Тот сложил в стопку, что было.
Филимонов достал пачку денег, вынул пару бумажек лениво, протянул, не глядя кому. Тот сказал, уходя:
– До свиданья (…и взяв).
– …из чего следует, что действительность и реальность далеко не синонимы, – закончил Борис Валерьянович последнюю мысль, за которой никто, однако же, не следил.
Борис Валерьянович Кукин ждал вопросов.
Тихий ли ангел пролетел, милиционер ли родился – молчали.
Не хотелось работать. Въезжать.
Утро есть утро.
Тетюрин рассеянно просматривал принесенные вырезки. Сверху лежало о конкурентах. Вот Каркар делится рецептом приготовления супа из яблок с рисовыми клецками. Вот отчет о посещении Шутилиным водозаборной станции. «Монолиты» с лопатами – групповой портрет представителей блока «Монолит» на воскреснике: саду цвесть!.. Ниже о наших. Богатырев рассматривает кольчугу в краеведческом музее, сейчас примерит. Обаяшечка Жанна, дочь Несоевой – улыбка: рот до ушей – повествует о маме. Конкурс анаграмм, тур третий. Ничего особенного: спаниель – апельсин; «все на перестановку букв!» – победителей ждет приз, изобретайте анаграммы.
– Зачем? – Тетюрин протянул листок Филимонову.
– Велено, – зевнув, ответил Филимонов.
Слово «велено» в его устах означало «велено Косолаповым».
Тетюрин так и не понял, зачем вырезать анаграммы, присланные читателями.
– А кто такой политолог Самсонов?
– Ну есть тут один, – сказал Колян, хрустя печеньем, – неясной ориентации.
– На Шутилина работает, – сказал Кукин.
– Нет, – возразил Колян, – Шутилина он тоже мочит.
– Чья-то маска, короче, – сказал Филимонов.
Тетюрин отметил:
– С чувством написано. (Он пробежал глазами колонку – интервью – политолог Самсонов рекомендован как автор пособия «За кого не надо голосовать».)

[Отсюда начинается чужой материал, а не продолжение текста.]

modelSCE_hLF (edkerk/pcSecYeastSpecies): Reactions with no subsystem (part 8 of 120)
Organism: Saccharomyces cerevisiae S288C
21266 reactions and 874 genes.

1554. GPI-anchor assembly, step 6
   6-O-[alpha-D-mannosyl-(1->4)-alpha-D-glucosaminyl]-O-acyl-1-phosphatidyl-1D-myo-inositol + phosphatidylethanolamine backbone => 6-O-{2-O-[(2-aminoethyl)phosphoryl]-alpha-D-mannosyl-(1->4)-alpha-D-glucosaminyl}-O-acyl-1-phosphatidyl-1D-myo-inositol  (endoplasmic reticulum)
   Genes: MCD4

1555. GPI-anchor assembly, step 6
   6-O-{2-O-[(2-aminoethyl)phosphoryl]-alpha-D-mannosyl-(1->4)-alpha-D-glucosaminyl}-O-acyl-1-phosphatidyl-1D-myo-inositol => 6-O-[alpha-D-mannosyl-(1->4)-alpha-D-glucosaminyl]-O-acyl-1-phosphatidyl-1D-myo-inositol + phosphatidylethanolamine backbone  (endoplasmic reticulum)
   Genes: MCD4

1556. GPI-anchor assembly, step 9
   phosphatidylethanolamine backbone + 6-O-{alpha-D-mannosyl-(1->2)-alpha-D-mannosyl-(1->6)-2-O-[(2-aminoethyl)phosphoryl]-alpha-D-mannosyl-(1->4)-alpha-D-glucosaminyl}-O-acyl-1-phosphatidyl-1D-myo-inositol => 6-[6-(2-aminoethylphosphoryl)-alpha-mannosyl-(1->6)-2-(2-aminoethylphosphoryl)-alpha-mannosyl-(1->6)-alpha-2-(2-aminoethylphosphoryl)mannosyl-(1->4)-alpha-glucosaminyl]-O-acyl-1-phosphatidyl-1D-myo-inositol + diglyceride backbone  (endoplasmic reticulum)
   Genes: GPI11

1557. GPI-anchor assembly, step 9
   6-[6-(2-aminoethylphosphoryl)-alpha-mannosyl-(1->6)-2-(2-aminoethylphosphoryl)-alpha-mannosyl-(1->6)-alpha-2-(2-aminoethylphosphoryl)mannosyl-(1->4)-alpha-glucosaminyl]-O-acyl-1-phosphatidyl-1D-myo-inositol + diglyceride backbone => phosphatidylethanolamine backbone + 6-O-{alpha-D-mannosyl-(1->2)-alpha-D-mannosyl-(1->6)-2-O-[(2-aminoethyl)phosphoryl]-alpha-D-mannosyl-(1->4)-alpha-D-glucosaminyl}-O-acyl-1-phosphatidyl-1D-myo-inositol  (endoplasmic reticulum)
   Genes: GPI11

1558. GPI-anchor assembly, step 8
   6-O-{alpha-D-mannosyl-(1->2)-alpha-D-mannosyl-(1->6)-2-O-[(2-aminoethyl)phosphoryl]-alpha-D-mannosyl-(1->4)-alpha-D-glucosaminyl}-O-acyl-1-phosphatidyl-1D-myo-inositol => dolichyl D-mannosyl phosphate + 6-O-{alpha-D-mannosyl-(1->6)-2-O-[(2-aminoethyl)phosphoryl]-alpha-D-mannosyl-(1->4)-alpha-D-glucosaminyl}-O-acyl-1-phosphatidyl-1D-myo-inositol  (endoplasmic reticulum)
   Genes: GPI10

1559. GPI-anchor assembly, step 7
   dolichyl phosphate + 6-O-{alpha-D-mannosyl-(1->6)-2-O-[(2-aminoethyl)phosphoryl]-alpha-D-mannosyl-(1->4)-alpha-D-glucosaminyl}-O-acyl-1-phosphatidyl-1D-myo-inositol => dolichyl D-mannosyl phosphate + 6-O-{2-O-[(2-aminoethyl)phosphoryl]-alpha-D-mannosyl-(1->4)-alpha-D-glucosaminyl}-O-acyl-1-phosphatidyl-1D-myo-inositol  (endoplasmic reticulum)
   Genes: GPI18

1560. GPI-anchor assembly, step 7
   dolichyl D-mannosyl phosphate + 6-O-{2-O-[(2-aminoethyl)phosphoryl]-alpha-D-mannosyl-(1->4)-alpha-D-glucosaminyl}-O-acyl-1-phosphatidyl-1D-myo-inositol => dolichyl phosphate + 6-O-{alpha-D-mannosyl-(1->6)-2-O-[(2-aminoethyl)phosphoryl]-alpha-D-mannosyl-(1->4)-alpha-D-glucosaminyl}-O-acyl-1-phosphatidyl-1D-myo-inositol  (endoplasmic reticulum)
   Genes: GPI18

1561. GPI-anchor assembly, step 8
   dolichyl D-mannosyl phosphate + 6-O-{alpha-D-mannosyl-(1->6)-2-O-[(2-aminoethyl)phosphoryl]-alpha-D-mannosyl-(1->4)-alpha-D-glucosaminyl}-O-acyl-1-phosphatidyl-1D-myo-inositol => 6-O-{alpha-D-mannosyl-(1->2)-alpha-D-mannosyl-(1->6)-2-O-[(2-aminoethyl)phosphoryl]-alpha-D-mannosyl-(1->4)-alpha-D-glucosaminyl}-O-acyl-1-phosphatidyl-1D-myo-inositol  (endoplasmic reticulum)
   Genes: GPI10

1562. GPI-anchor assembly, step 9
   phosphatidylethanolamine backbone + 6-O-{alpha-D-mannosyl-(1->2)-alpha-D-mannosyl-(1->6)-2-O-[(2-aminoethyl)phosphoryl]-alpha-D-mannosyl-(1->4)-alpha-D-glucosaminyl}-O-acyl-1-phosphatidyl-1D-myo-inositol => 6-[6-(2-aminoethylphosphoryl)-alpha-mannosyl-(1->6)-2-(2-aminoethylphosphoryl)-alpha-mannosyl-(1->6)-alpha-2-(2-aminoethylphosphoryl)mannosyl-(1->4)-alpha-glucosaminyl]-O-acyl-1-phosphatidyl-1D-myo-inositol + diglyceride backbone  (endoplasmic reticulum)
   Genes: GPI13

1563. GPI-anchor assembly, step 9
   6-[6-(2-aminoethylphosphoryl)-alpha-mannosyl-(1->6)-2-(2-aminoethylphosphoryl)-alpha-mannosyl-(1->6)-alpha-2-(2-aminoethylphosphoryl)mannosyl-(1->4)-alpha-glucosaminyl]-O-acyl-1-phosphatidyl-1D-myo-inositol + diglyceride backbone => phosphatidylethanolamine backbone + 6-O-{alpha-D-mannosyl-(1->2)-alpha-D-mannosyl-(1->6)-2-O-[(2-aminoethyl)phosphoryl]-alpha-D-mannosyl-(1->4)-alpha-D-glucosaminyl}-O-acyl-1-phosphatidyl-1D-myo-inositol  (endoplasmic reticulum)
   Genes: GPI13

1564. UDP-N-acetyl-D-glucosamine:dolichyl-phosphate N-acetyl-D-glucosamine phosphotransferase
   dolichyl phosphate + UDP-N-acetyl-alpha-D-glucosamine => N-Acetyl-D-glucosaminyldiphosphodolichol + UMP  (endoplasmic reticulum)
   Genes: ALG7

1565. UDP-N-acetylglucosamine transferase subunit ALG14 (Asparagine-linked glycosylation protein 14)
   UDP-N-acetyl-alpha-D-glucosamine + N-Acetyl-D-glucosaminyldiphosphodolichol => H+ + UDP + N,N'-Chitobiosyldiphosphodolichol  (endoplasmic reticulum)
   Genes: ALG14 and ALG13

1566. UDP-N-acetylglucosamine transferase subunit ALG14 (Asparagine-linked glycosylation protein 14)
   H+ + UDP + N,N'-Chitobiosyldiphosphodolichol => UDP-N-acetyl-alpha-D-glucosamine + N-Acetyl-D-glucosaminyldiphosphodolichol  (endoplasmic reticulum)
   Genes: ALG14 and ALG13

1567. Phosphatidylinositol N-acetylglucosaminyltransferase subunit GPI19 (GPI-GlcNAc transferase complex subunit GPI19) (GPI-GnT subunit GPI19) (EC 2.4.1.198)
   UDP-N-acetyl-alpha-D-glucosamine + 1-phosphatidyl-1D-myo-inositol => H+ + UDP + G00143  (endoplasmic reticulum)
   Genes: GPI19 and GPI1 and GPI15 and GPI2 and SPT14 and ERI1

1568. Phosphatidylinositol N-acetylglucosaminyltransferase subunit GPI19 (GPI-GlcNAc transferase complex subunit GPI19) (GPI-GnT subunit GPI19) (EC 2.4.1.198)
   H+ + UDP + G00143 => UDP-N-acetyl-alpha-D-glucosamine + 1-phosphatidyl-1D-myo-inositol  (endoplasmic reticulum)
   Genes: GPI19 and GPI1 and GPI15 and GPI2 and SPT14 and ERI1
- proton [periplasm] + L-phenylalanine [periplasm] -> proton [cytosol] + L-phenylalanine [cytosol]. L-phenylalanine transport via proton symport, periplasmatic, no gene assigned.
- L-phenylalanine [periplasm] <-> L-phenylalanine [cytosol]. Transport of L-Phenylalanine  via Diffusion, periplasmatic, no gene assigned.
- 3-(3-Hydroxyphenyl)Propionate Glucuronide [extracellular space] <-> 3-(3-Hydroxyphenyl)Propionate Glucuronide [periplasm]. 3-(3-Hydroxyphenyl)Propionate Glucuronide diffusion extracellular to periplasm, no gene assigned.
- proton [periplasm] + 3-(3-Hydroxyphenyl)Propionate Glucuronide [periplasm] -> proton [cytosol] + 3-(3-Hydroxyphenyl)Propionate Glucuronide [cytosol]. Glucuronate transport in via proton symport 3-(3-Hydroxyphenyl)Propionate Glucuronide, periplasmatic, no gene assigned.
- p-hydroxyphenylpropionic acid [cytosol] -> p-hydroxyphenylpropionic acid [periplasm]. beta-glucuronidase reaction product export 3-(3-hydroxyphenyl)propionate, periplasmatic, no gene assigned.
- p-hydroxyphenylpropionic acid [extracellular space] <-> p-hydroxyphenylpropionic acid [periplasm]. p-hydroxyphenylpropionic acid diffusion extracellular to periplasm, no gene assigned.
- Phenacetin Glucuronide [extracellular space] <-> Phenacetin Glucuronide [periplasm]. Phenacetin Glucuronide diffusion extracellular to periplasm, no gene assigned.
- proton [periplasm] + Phenacetin Glucuronide [periplasm] -> proton [cytosol] + Phenacetin Glucuronide [cytosol]. Glucuronate transport in via proton symport Phenacetin Glucuronide, periplasmatic, no gene assigned.
- Pimelate [extracellular space] <-> Pimelate [periplasm]. Pimelate diffusion extracellular to periplasm, no gene assigned.
- Pimelate [periplasm] <-> Pimelate [cytosol]. pimelate transport via diffusion, reversible, periplasmatic, no gene assigned.
- ATP [cytosol] + Water [cytosol] + hydrogenphosphate [periplasm] -> ADP [cytosol] + proton [cytosol] + 2 hydrogenphosphate [cytosol]. phosphate transport via ABC system, periplasmatic, no gene assigned.
- proton [periplasm] + hydrogenphosphate [periplasm] -> proton [cytosol] + hydrogenphosphate [cytosol]. PIt6b irreversible, periplasmatic, no gene assigned.
- 3 Sodium [periplasm] + hydrogenphosphate [periplasm] -> 3 Sodium [cytosol] + hydrogenphosphate [cytosol]. PIt7ir, periplasmatic, no gene assigned.
- hydrogenphosphate [extracellular space] <-> hydrogenphosphate [periplasm]. hydrogenphosphate diffusion extracellular to periplasm, no gene assigned.
- (R)-Pantothenate [extracellular space] <-> (R)-Pantothenate [periplasm]. (R)-Pantothenate diffusion extracellular to periplasm, no gene assigned.
- Sodium [periplasm] + (R)-Pantothenate [periplasm] -> Sodium [cytosol] + (R)-Pantothenate [cytosol]. Pantothenate sodium symporter, periplasmatic, no gene assigned.
- proton [cytosol] + Propionate [cytosol] <-> proton [periplasm] + Propionate [periplasm]. Propionate transport via proton symport reversible, periplasmatic, no gene assigned.
- Propionate [extracellular space] <-> Propionate [periplasm]. propionate diffusion extracellular to periplasm, no gene assigned.
- Diphosphate [cytosol] -> Diphosphate [periplasm]. Diphosphate exporter, periplasmatic, no gene assigned.
- Diphosphate [extracellular space] <-> Diphosphate [periplasm]. Diphosphate diffusion extracellular to periplasm, no gene assigned.
- Phenylpropanoate [extracellular space] <-> Phenylpropanoate [periplasm]. Phenylpropanoate diffusion extracellular to periplasm, no gene assigned.
- proton [periplasm] + Phenylpropanoate [periplasm] <-> proton [cytosol] + Phenylpropanoate [cytosol]. 3-phenylpropionate transport via proton symport, reversible, periplasmatic, no gene assigned.
- Probenecid Acyl Beta-D-Glucuronide [extracellular space] <-> Probenecid Acyl Beta-D-Glucuronide [periplasm]. Probenecid Acyl Beta-D-Glucuronide diffusion extracellular to periplasm, no gene assigned.
- proton [periplasm] + Probenecid Acyl Beta-D-Glucuronide [periplasm] -> proton [cytosol] + Probenecid Acyl Beta-D-Glucuronide [cytosol]. Glucuronate transport in via proton symport Probenecid Acyl Beta-D-Glucuronide, periplasmatic, no gene assigned.
- Probenecid [cytosol] -> Probenecid [periplasm]. beta-glucuronidase reaction product export Probenecid, periplasmatic, no gene assigned.
- Probenecid [extracellular space] <-> Probenecid [periplasm]. Probenecid diffusion extracellular to periplasm, no gene assigned.
- Prontosil Glucuronide [extracellular space] <-> Prontosil Glucuronide [periplasm]. Prontosil Glucuronide diffusion extracellular to periplasm, no gene assigned.
- proton [periplasm] + Prontosil Glucuronide [periplasm] -> proton [cytosol] + Prontosil Glucuronide [cytosol]. Glucuronate transport in via proton symport Prontosil Glucuronide, periplasmatic, no gene assigned.
- Prontosil [cytosol] -> Prontosil [periplasm]. beta-glucuronidase reaction product export Prontosil, periplasmatic, no gene assigned.
- Prontosil [extracellular space] <-> Prontosil [periplasm]. Prontosil diffusion extracellular to periplasm, no gene assigned.
- Propranolol Glucuronide [extracellular space] <-> Propranolol Glucuronide [periplasm]. Propranolol Glucuronide diffusion extracellular to periplasm, no gene assigned.
- proton [periplasm] + Propranolol Glucuronide [periplasm] -> proton [cytosol] + Propranolol Glucuronide [cytosol]. Glucuronate transport in via proton symport Propranolol Glucuronide, periplasmatic, no gene assigned.
- Propranolol [cytosol] -> Propranolol [periplasm]. beta-glucuronidase reaction product export Propranolol, periplasmatic, no gene assigned.
- Propranolol [extracellular space] <-> Propranolol [periplasm]. Propranolol diffusion extracellular to periplasm, no gene assigned.
- L-proline [extracellular space] <-> L-proline [periplasm]. L-proline diffusion extracellular to periplasm, no gene assigned.
- L-proline [periplasm] <-> L-proline [cytosol]. Transport of Proline via Pat4, periplasmatic, no gene assigned.
- ATP [cytosol] + Water [cytosol] + L-proline [periplasm] -> ADP [cytosol] + proton [cytosol] + hydrogenphosphate [cytosol] + L-proline [cytosol]. L-proline transport via ABC system, periplasmatic, no gene assigned.
- proton [periplasm] + L-proline [periplasm] -> proton [cytosol] + L-proline [cytosol]. L proline transport in via proton symport, periplasmatic, no gene assigned.
- Sodium [periplasm] + L-proline [periplasm] -> Sodium [cytosol] + L-proline [cytosol]. Na+/Proline-L Symporter, periplasmatic, no gene assigned.
- Paroxetine Mii Glucuronide [extracellular space] <-> Paroxetine Mii Glucuronide [periplasm]. Paroxetine Mii Glucuronide diffusion extracellular to periplasm, no gene assigned.
- proton [periplasm] + Paroxetine Mii Glucuronide [periplasm] -> proton [cytosol] + Paroxetine Mii Glucuronide [cytosol]. Glucuronate transport in via proton symport Paroxetine Mii Glucuronide, periplasmatic, no gene assigned.
- Paroxetine Mii [cytosol] -> Paroxetine Mii [periplasm]. beta-glucuronidase reaction product export Paroxetine Mii, periplasmatic, no gene assigned.
- Paroxetine Mii [extracellular space] <-> Paroxetine Mii [periplasm]. Paroxetine Mii diffusion extracellular to periplasm, no gene assigned.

– В отношении суггестии, – произнес Кукин, – очень похоже по стилю на вас.
– «Опустив очи долу», – прочитал Тетюрин. – Знал я одного, любил «очи долу».
Тетюрин задумался. Это Костя Негожин любил, его сокурсник и даже, если вспомнить, соавтор одного выступления в неком журнальчике. В их тогдашней двустоличной компании Негожин слыл за оригинала. Стиль у него был отменный, но он злоупотреблял архаизмами. Именно над «очами долу» негожинскими, помнил Тетюрин, иронизировали года четыре назад на семинаре в Нижнем Новгороде, куда занесло их всех (т. е. некоторых) по непостижимой логике какого-то невразумительного проекта, щедро оплаченного добрым дедушкой Соросом. Негожин и там отличился: потерял чемодан, ему скидывались на дорогу. С тех пор о Негожине ни слуху ни духу.
Но построение фразы – очень похоже. И пафос.
Было бы слишком невероятно, если бы Негожин здесь пахал на Шутилина. Или против Шутилина – здесь бы – пахал.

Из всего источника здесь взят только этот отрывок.